La vie quitte la ville
Les immeubles. Des spectres sombres qui hantent les avenues vides, des silhouettes fatiguées bien ancrées dans le sol d’asphalte. Ils paraissent presque humains, tant ils sont les vestiges d’une époque où la main de l’homme actionnait de dociles machines. Aujourd’hui les machines s’actionnent les unes les autres, s’unissent dans des étreintes constructrices. Les sentiments sont déchus.
La main de l’homme est momifiée, pétrifiée. La main de l’homme n’est qu’un souvenir. Un souvenir vivace, agile, ailé, qui désormais s’ankylose sous une enveloppe de chair. Les doigts ne bougent plus. Ils se souviennent, peut-être, dans leur petite mémoire tactile, qu’un jour ils ont été. Un jour ils ont bougé, touché, vécu.
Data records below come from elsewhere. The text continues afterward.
Aminoacyl-tRNA biosynthesis in Homo sapiens
Subsystem of blankName (saracardoso/Metabolic_Models), a genome-scale metabolic model of Homo sapiens. It holds 20 reactions and 20 genes.

- ATP + tRNA(tyr) + tyrosine → AMP + L-tyrosyl-tRNA(tyr) + PPi in the cytosol. MAR05130 (EC 6.1.1.1), encoded by YARS1. KEGG R02918; MetaNetX MNXR105001.
- alanine + ATP + tRNA(ala) → AMP + L-alanyl-tRNA(ala) + PPi in the cytosol. MAR05131 (EC 6.1.1.7), encoded by AARS1. KEGG R03038; MetaNetX MNXR107903.
- arginine + ATP + tRNA(arg) → AMP + L-arginyl-tRNA(arg) + PPi in the cytosol. MAR05132 (EC 6.1.1.19), encoded by RARS1. KEGG R03646; MetaNetX MNXR95950.
- asparagine + ATP + tRNA(asn) → AMP + L-asparaginyl-tRNA(asn) + PPi in the cytosol. MAR05133 (EC 6.1.1.22), encoded by NARS1. KEGG R03648; MetaNetX MNXR96064.
- aspartate + ATP + tRNA(asp) → AMP + L-aspartyl-tRNA(asp) + PPi in the cytosol. MAR05134 (EC 6.1.1.12), encoded by DARS1. KEGG R05577; MetaNetX MNXR96101.
- ATP + cysteine + tRNA(cys) → AMP + L-cysteinyl-tRNA(cys) + PPi in the cytosol. MAR05135 (EC 6.1.1.16), encoded by CARS1. KEGG R03650; MetaNetX MNXR97018.
- ATP + glutamine + tRNA(gln) → AMP + L-glutaminyl-tRNA(gln) + PPi in the cytosol. MAR05136 (EC 6.1.1.18), encoded by QARS1. KEGG R03652; MetaNetX MNXR100257.
- ATP + glutamate + tRNA(glu) → AMP + L-glutamyl-tRNA(glu) + PPi in the cytosol. MAR05137 (EC 6.1.1.17), encoded by EPRS1. KEGG R05578; MetaNetX MNXR100295.
- ATP + glycine + tRNA(gly) → AMP + glycyl-tRNA(gly) + PPi in the cytosol. MAR05138 (EC 6.1.1.14), encoded by GARS1. Rhea 16014, 16013; KEGG R03654; MetaNetX MNXR100365.
- ATP + histidine + tRNA(his) → AMP + L-histidyl-tRNA(his) + PPi in the cytosol. MAR05139 (EC 6.1.1.21), encoded by HARS1. KEGG R03655; MetaNetX MNXR100643.
- ATP + isoleucine + tRNA(ile) → AMP + L-isoleucyl-tRNA(ile) + PPi in the cytosol. MAR05140 (EC 6.1.1.5), encoded by IARS1. KEGG R03656; MetaNetX MNXR100820.
- ATP + leucine + tRNA(leu) → AMP + L-leucyl-tRNA(leu) + PPi in the cytosol. MAR05141 (EC 6.1.1.4), encoded by LARS1. KEGG R03657; MetaNetX MNXR101053.
- ATP + lysine + tRNA(lys) → AMP + L-lysyl-tRNA(lys) + PPi in the cytosol. MAR05142 (EC 6.1.1.6), encoded by KARS1. KEGG R03658; MetaNetX MNXR101264.
- ATP + methionine + tRNA(met) → AMP + L-methionyl-tRNA(met) + PPi in the cytosol. MAR05143 (EC 6.1.1.10), encoded by MARS1. KEGG R03659; MetaNetX MNXR101488.
- ATP + phenylalanine + tRNA(phe) → AMP + L-phenylalanyl-tRNA(phe) + PPi in the cytosol. MAR05145 (EC 6.1.1.20), encoded by FARSB and FARSA. KEGG R03660; MetaNetX MNXR102634.
- ATP + proline + tRNA(pro) → AMP + L-prolyl-tRNA(pro) + PPi in the cytosol. MAR05146 (EC 6.1.1.15), encoded by EPRS1. KEGG R03661; MetaNetX MNXR103208.
- ATP + serine + tRNA(ser) → AMP + L-seryl-tRNA(ser) + PPi in the cytosol. MAR05147 (EC 6.1.1.11), encoded by SARS1. KEGG R03662; MetaNetX MNXR104350.
- ATP + threonine + tRNA(thr) → AMP + L-threonyl-tRNA(thr) + PPi in the cytosol. MAR05148 (EC 6.1.1.3), encoded by TARS1. KEGG R03663; MetaNetX MNXR104848.
- ATP + tRNA(trp) + tryptophan → AMP + L-tryptophanyl-tRNA(trp) + PPi in the cytosol. MAR05149 (EC 6.1.1.2), encoded by WARS1. KEGG R03664; MetaNetX MNXR104948.
- ATP + tRNA(val) + valine → AMP + L-valyl-tRNA(val) + PPi in the cytosol. MAR05150 (EC 6.1.1.9), encoded by VARS1. KEGG R03665; MetaNetX MNXR105186.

Les doigts pleurent.
Les immeubles, de l’extérieur, sont à l’abandon. De l’extérieur on pourrait croire qu’il n’y vit plus personne. Ce serait vrai. Car, derrière les façades épaisses, poussiéreuses, fissurées, épuisées, ce n’est pas vraiment de la vie qui s’agite. Juste un grésillement. Presque un silence. Et des êtres. Des êtres qui ne sont plus.
On ne sait pas si les immeubles s’écrouleront un jour, sous le poids de leur propre asthénie, lassés de ne plus être chatouillés par l’agitation humaine. Ils auront leur revanche. Ils s’écrouleront. On espère.
Le grésillement. Le silence. Toujours. Insupportable. Plus personne pour ne plus supporter. Tout le monde supporte tous ces êtres déjà morts.